On the bitcoin side of things, another startup Abra makes it absurdly simple to pay with bitcoin on a mobile device. Abra uses a secure hot wallet (account with active funds) to pay for things, or to take bitcoin and move it to any bank account. Their no-fee system makes it an attractive way to pay with bitcoin and manage funds in and out of digital currency and traditional currency accounts.

Big Bank, Big Bet

For all the flak they caught for looking like unwitting ‘rubes’ during the ’08 financial crisis (as shown in the 2015 film The Big Short), JP Morgan is surprisingly at the forefront of blockchain investment, promising a whopping $9-billion in blockchain and other innovative financial technologies in the coming years.

JP Morgan would first like to change the way they buy and sell loans. At the moment, buying and selling loans is a cumbersome process that involves a lot of gut-check choices and multiple levels of human approval. By putting this process on a trusted ledger like the blockchain, banks like JP Morgan could not only save themselves a huge amount of money, but they could change an entire practice. They’re betting on the latter by investing in Digital Asset, a company focused on changing how financial firms do business.
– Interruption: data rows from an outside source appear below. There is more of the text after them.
LPL_RA6 (Devlin-Moyer/macaw): Cysteine and methionine metabolism
Organism: Lactiplantibacillus plantarum WCFS1
27 reactions and 31 genes.

reaction | equation | compartment | EC | gene rule | PMID
ATP:L-methionine S-adenosyltransferase | Orthophosphate + Diphosphate + S-Adenosyl-L-methionine <=> H2O + ATP + L-Methionine | system | 2.5.1.6 | lp_1301 | -
S-Adenosyl-L-methionine:L-homocysteine S-methyltransferase | S-Adenosyl-L-methionine + L-Homocysteine <=> S-Adenosyl-L-homocysteine + L-Methionine | system | 2.1.1.10 | lp_1374 or lp_1298 | -
S-Adenosyl-L-homocysteine homocysteinylribohydrolase | H2O + S-Adenosyl-L-homocysteine <=> Adenine + S-Ribosyl-L-homocysteine | system | 3.2.2.9 | lp_2181 | -
methylthioadenosine methylthioribohydrolase | H2O + 5'-Methylthioadenosine <=> Adenine + 5-Methylthio-D-ribose | system | 3.2.2.9, 3.2.2.16 | lp_2181 | -
S-(5-deoxy-D-ribos-5-yl)-L-homocysteine homocysteine-lyase [(4S)-4,5-dihydroxypentan-2,3-dione-forming] | S-Ribosyl-L-homocysteine <=> L-Homocysteine + (S)-4,5-Dihydroxypentane-2,3-dione | system | 4.4.1.21 | lp_0774 | -
5-Methyltetrahydrofolate:L-homocysteine S-methyltransferase | L-Homocysteine + 5-Methyltetrahydrofolate <=> L-Methionine + Tetrahydrofolate | system | 2.1.1.13 | lp_1374 | -
L-methionine methanethiol-lyase (deaminating;2-oxobutanoate-forming) | H2O + L-Methionine => Ammonia + 2-Oxobutanoate + Methanethiol | system | 4.4.1.11 | lp_0255 or lp_2634 | -
2-aminobutanoate:2-oxoglutarate aminotransferase | 2-Oxoglutarate + (S)-2-Aminobutanoate <=> L-Glutamate + 2-Oxobutanoate | system | 2.6.1.42 | lp_2390 | -
L-cysteate:2-oxoglutarate aminotransferase | 2-Oxoglutarate + L-Cysteate <=> L-Glutamate + 3-Sulfopyruvate | system | 2.6.1.1 | lp_1739 or lp_1410 | -
3-sulfino-L-alanine:2-oxoglutarate aminotransferase | 2-Oxoglutarate + 3-Sulfino-L-alanine <=> L-Glutamate + 3-Sulfinylpyruvate | system | 2.6.1.1 | lp_1739 or lp_1410 | -
2-keto-4-methylthiobutyrate transamination | L-Glutamate + 4-Methylthio-2-oxobutanoic acid <=> 2-Oxoglutarate + L-Methionine | system | 2.6.1.5, 2.6.1.57 | lp_0339 | -
L-cysteine:2-oxoglutarate aminotransferase | 2-Oxoglutarate + L-Cysteine <=> Glutamate + Mercaptopyruvate | system | 2.6.1.1 | lp_1739 or lp_1410 | -
3-Mercaptolactate:NAD+ oxidoreductase | NADH + H+ + Mercaptopyruvate => NAD+ + 3-Mercaptolactate | system | 1.1.1.27 | lp_0537 or lp_1101 or lp_0350 or lp_2349 or lp_1245 | -
5-Methyltetrahydropteroyltri-L-glutamate:L-homocysteine S-methyltransferase | L-Homocysteine + 5-Methyltetrahydropteroyltri-L-glutamate <=> L-Methionine + Tetrahydropteroyltri-L-glutamate | system | 2.1.1.14 | lp_1375 or lp_3283 | -
L-glutamate:2-aminobutanoate gamma-ligase (ADP-forming) | ATP + L-Glutamate + (S)-2-Aminobutanoate <=> ADP + Orthophosphate + gamma-L-Glutamyl-L-2-aminobutyrate | system | 6.3.2.2 | lp_2324 or lp_2336 | -
(R)-2-hydroxyacid:NAD+ oxidoreductase | NAD+ + (S)-3-Sulfolactate <=> NADH + H+ + 3-Sulfopyruvate | system | 1.1.1.310 | lp_2790 | -
(2R)-3-sulfolactate:NAD+ oxidoreductase | NAD+ + (2R)-3-Sulfolactate <=> NADH + H+ + 3-Sulfopyruvate | system | 1.1.1.37, 1.1.1.337 | lp_0537 or lp_1101 or lp_0350 or lp_2349 or lp_1245 or lp_3150 or lp_1082 | -
L-cystathionine L-homocysteine-lyase (deaminating; pyruvate-forming) | H2O + L-Cystathionine <=> Ammonia + Pyruvate + L-Homocysteine | system | 4.4.1.8 | lp_3517 or lp_2888 or lp_2751 or lp_0255 or lp_2634 | -
L-cysteine hydrogen-sulfide-lyase (deaminating; pyruvate-forming) | H2O + L-Cysteine <=> Ammonia + Pyruvate + Hydrogen sulfide | system | 4.4.1.1, 4.4.1.8, 4.4.1.28 | lp_3517 or lp_2888 or lp_2751 or lp_0255 or lp_2634 | -
O3-acetyl-L-serine:hydrogen-sulfide 2-amino-2-carboxyethyltransferase; | Hydrogen sulfide + O-Acetyl-L-serine <=> Acetate + L-Cysteine | system | 2.5.1.47, 2.5.1.65 | lp_0256 | -
O-acetyl-L-homoserine:hydrogen sulfide S-(3-amino-3-carboxypropyl)transferase; | Hydrogen sulfide + O-Acetyl-L-homoserine <=> Acetate + L-Homocysteine | system | 2.5.1.49 | lp_2634 or lp_2536 | -
O3-acetyl-L-serine:L-homocysteine S-(2-amino-2-carboxyethyl)transferase | L-Homocysteine + O-Acetyl-L-serine <=> Acetate + L-Cystathionine | system | 2.5.1.134 | lp_0256 | -
O4-succinyl-L-homoserine:hydrogen sulfide S-(3-amino-3-carboxypropyl)transferase; | Hydrogen sulfide + O-Succinyl-L-homoserine <=> Succinate + L-Homocysteine | system | 2.5.1.48, 2.5.1.- | lp_2634 | -
acetyl-CoA:L-serine O-acetyltransferase | Acetyl-CoA + L-Serine <=> CoA + O-Acetyl-L-serine | system | 2.3.1.30 | lp_0254 | -
Succinyl-CoA:L-homoserine O-succinyltransferase | Succinyl-CoA + L-Homoserine <=> CoA + O-Succinyl-L-homoserine | system | 2.3.1.46 | lp_2537 | -
L-methionine:oxidized-thioredoxin S-oxidoreductase | Thioredoxin + L-Methionine S-oxide => H2O + L-Methionine + Thioredoxin disulfide | system | 1.8.4.13, 1.8.4.14 | lp_2330 | -
L-Cystine L-Cysteine-lyase (deaminating) | H2O + L-Cystine => Ammonia + Pyruvate + Thiocysteine | system | 4.4.1.1, 4.4.1.8 | lp_3517 or lp_2888 or lp_2751 or lp_0255 or lp_2634 | -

Another key investment for JP Morgan is the Open Ledger Project, a Linux-funded venture tasked with creating a set of industry standards for global banks to follow. It’s clear that even at the highest executive level, the company is serious about making a difference. Daniel Pinto, JP Morgan’s head of investment banking said recently: “Blockchain will be big in everything related to settlement, and not just loans. While it is still early days, the technology looks very good”, a statement that sounds like music to the ears of those who believe that blockchain technology could change the world.